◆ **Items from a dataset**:
:::

Protein neddylation in Caloenas nicobarica

Class: Protein modification. Proteins placed by automatic annotation (unreviewed entries).

Other members. Genes: Nae1 (CALNIC_R04661, A0A7K6T1T2), Uba3 (CALNIC_R02522, A0A7K6TH35)
Organism: Cordyceps javanica. Proteins placed by automatic annotation (unreviewed entries).

Other members. Genes: IF1G_01984 (A0A545W987)

Pathway: protein neddylation (protein modification) in Cordyceps javanica.
Protein neddylation in Monilinia vaccinii-corymbosi

Class: Protein modification. Proteins placed by automatic annotation (unreviewed entries).

Other members. Genes: DSL72_003736 (A0A8A3P0F7), DSL72_005922 (A0A8A3PH57)
Longitudinal axis specification, and Glycosyl transferase family 8: A0A251RNZ8, A0A251S1Y6, RPK2, A0A251TQR4, A0A251UL75
Mixed, incl. Mitochondrial glycoprotein, and PPPDE peptidase domain: A0A251RLC3, A0A251RQ46, A0A251RW82, A0A251RYE0, A0A251S2R3, A0A251S3H3, A0A251S9B9, A0A251SCN3, A0A251SCQ5, A0A251SF21, A0A251SGA8, A0A251SLZ0, A0A251SMR5, A0A251SRW5, A0A251STG7, A0A251STH1, A0A251T0G7, A0A251T4D9, A0A251TI80, A0A251TJS8, A0A251TLQ5, A0A251TQE7, A0A251TSX7, A0A251TTU4, A0A251U0L8, A0A251UDS4, A0A251UFH1, A0A251UJL4, A0A251UKQ2, SOUL-1, A0A251UVC0, A0A251V0J6, A0A251V558, A0A251VAV1, A0A251VEN7, A0A251VG24, A0A251VI86
Mixed, incl. Mitochondrial glycoprotein, and PPPDE peptidase domain: A0A251RLC3, A0A251RQ46, A0A251RW82, A0A251RYE0, A0A251S2R3, A0A251S9B9, A0A251SCQ5, A0A251SF21, A0A251SMR5, A0A251SRW5, A0A251STH1, A0A251T0G7, A0A251T4D9, A0A251TI80, A0A251TJS8, A0A251TLQ5, A0A251TQE7, A0A251TSX7, A0A251TTU4, A0A251U0L8, A0A251UFH1, A0A251UJL4, SOUL-1, A0A251UVC0, A0A251V0J6, A0A251V558, A0A251VEN7, A0A251VG24, A0A251VI86
Mixed, incl. Mitochondrial glycoprotein, and Protein of unknown function DUF707: A0A251RLC3, A0A251RQ46, A0A251RW82, A0A251RYE0, A0A251S2R3, A0A251S9B9, A0A251SCQ5, A0A251SF21, A0A251SMR5, A0A251T0G7, A0A251TI80, A0A251TLQ5, A0A251TSX7, A0A251U0L8, A0A251UFH1, A0A251UJL4, SOUL-1, A0A251UVC0, A0A251V0J6, A0A251VEN7, A0A251VG24
Mixed, incl. Protein of unknown function DUF707, and PPPDE peptidase domain: A0A251RLC3, A0A251RQ46, A0A251RW82, A0A251S2R3, A0A251S9B9, A0A251SF21, A0A251SMR5, A0A251T0G7, A0A251TLQ5, A0A251U0L8, A0A251UFH1, A0A251UJL4, SOUL-1, A0A251UVC0, A0A251V0J6, A0A251VEN7
Mostly uncharacterized, incl. Mitochondrial glycoprotein, and Regulation of starch biosynthetic process: A0A251RLC3, A0A251RQ46, A0A251S2R3, A0A251S9B9, A0A251SF21, A0A251SMR5, A0A251TLQ5, A0A251UFH1, SOUL-1, A0A251V0J6, A0A251VEN7
Mixed, incl. Regulation of starch biosynthetic process, and SOUL haem-binding protein: A0A251RLC3, A0A251S2R3, A0A251SMR5, A0A251TLQ5, SOUL-1
Processing of Intronless Pre-mRNAs, and Telomere maintenance in response to DNA damage: A0A1Y3BUJ0, A0A251RN21, CPSF73-I, A0A251RVT1, A0A251RY24, A0A251S403, ESP4, CPSF30, A0A251SA51, A0A251SE46, nPAP, A0A251SH61, A0A251SNS1, PAPS3, A0A251SVK9, A0A251SYI7, CLP1, A0A251SZW7, A0A251T003, A0A251T1I6, PABN1, CFIM-25, A0A251TQQ6, A0A251TRQ7, A0A251TTZ2, A0A251TUT1, A0A251TV02, CLPS3, A0A251TYB3, A0A251TZB4, A0A251U185, CPSF160, A0A251U5Y9, A0A251UET1, A0A251UIQ2, A0A251UIY1, A0A251UK85, A0A251UKA8, PCFS4, A0A251UMY0, A0A251UQJ1, A0A251UUP1, A0A251UYA5, A0A251V067, A0A251V3V4, A0A251V4F7, A0A251V5A8, CSTF77, A0A251V9K9, A0A251VAE1, A0A251VDA1, CSTF64, A0A251VFS5, A0A251VGA1, A0A251VH79, A0A251VHL4, PAPS1, A0A251VIU4, A0A251VL55, FY
PPPDE peptidase domain, and Mitochondrial glycoprotein: A0A251SRW5, A0A251STH1, A0A251T4D9, A0A251V558, A0A251VI86
Protein of unknown function DUF620, and P21-Rho-binding domain: A0A251S3H3, A0A251SGA8, A0A251SLZ0, A0A251UKQ2, A0A251VAV1
Mixed, incl. CASP-like protein 5, and Optic atrophy 3-like: A0A251RU39, A0A251S110, A0A251S4L8, A0A251SAR0, A0A251SK81, A0A251SKP2, A0A251SY49, ATARLA1A, A0A251T6F0, A0A251TEW0, CSPLK, A0A251U796, A0A251UBT8, A0A251ULS2, A0A251UV91, PSAT1, A0A251UZ21, A0A251V151, OPA3-2, A0A251V9Y5, A0A251VG25, A0A251VJW3, A0A251VLJ1, A0A251VPK5, A0A251VRB1
Mixed, incl. Vip1-like, RNA recognition motif, plant, and Optic atrophy 3-like: A0A251RU39, A0A251S4L8, A0A251SAR0, A0A251SKP2, ATARLA1A, CSPLK, A0A251U796, A0A251UBT8, A0A251ULS2, PSAT1, A0A251V151, OPA3-2, A0A251VG25, A0A251VLJ1, A0A251VPK5, A0A251VRB1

:::

Once you find the line with "Longitudinal axis specification, and" in the entries above, output it and each line after it up to and including the line with "Mixed, incl. Mitochondrial glycoprotein, and Protein", and nothing else.

◆ **THE ANSWER**:
Longitudinal axis specification, and Glycosyl transferase family 8: A0A251RNZ8, A0A251S1Y6, RPK2, A0A251TQR4, A0A251UL75
Mixed, incl. Mitochondrial glycoprotein, and PPPDE peptidase domain: A0A251RLC3, A0A251RQ46, A0A251RW82, A0A251RYE0, A0A251S2R3, A0A251S3H3, A0A251S9B9, A0A251SCN3, A0A251SCQ5, A0A251SF21, A0A251SGA8, A0A251SLZ0, A0A251SMR5, A0A251SRW5, A0A251STG7, A0A251STH1, A0A251T0G7, A0A251T4D9, A0A251TI80, A0A251TJS8, A0A251TLQ5, A0A251TQE7, A0A251TSX7, A0A251TTU4, A0A251U0L8, A0A251UDS4, A0A251UFH1, A0A251UJL4, A0A251UKQ2, SOUL-1, A0A251UVC0, A0A251V0J6, A0A251V558, A0A251VAV1, A0A251VEN7, A0A251VG24, A0A251VI86
Mixed, incl. Mitochondrial glycoprotein, and PPPDE peptidase domain: A0A251RLC3, A0A251RQ46, A0A251RW82, A0A251RYE0, A0A251S2R3, A0A251S9B9, A0A251SCQ5, A0A251SF21, A0A251SMR5, A0A251SRW5, A0A251STH1, A0A251T0G7, A0A251T4D9, A0A251TI80, A0A251TJS8, A0A251TLQ5, A0A251TQE7, A0A251TSX7, A0A251TTU4, A0A251U0L8, A0A251UFH1, A0A251UJL4, SOUL-1, A0A251UVC0, A0A251V0J6, A0A251V558, A0A251VEN7, A0A251VG24, A0A251VI86
Mixed, incl. Mitochondrial glycoprotein, and Protein of unknown function DUF707: A0A251RLC3, A0A251RQ46, A0A251RW82, A0A251RYE0, A0A251S2R3, A0A251S9B9, A0A251SCQ5, A0A251SF21, A0A251SMR5, A0A251T0G7, A0A251TI80, A0A251TLQ5, A0A251TSX7, A0A251U0L8, A0A251UFH1, A0A251UJL4, SOUL-1, A0A251UVC0, A0A251V0J6, A0A251VEN7, A0A251VG24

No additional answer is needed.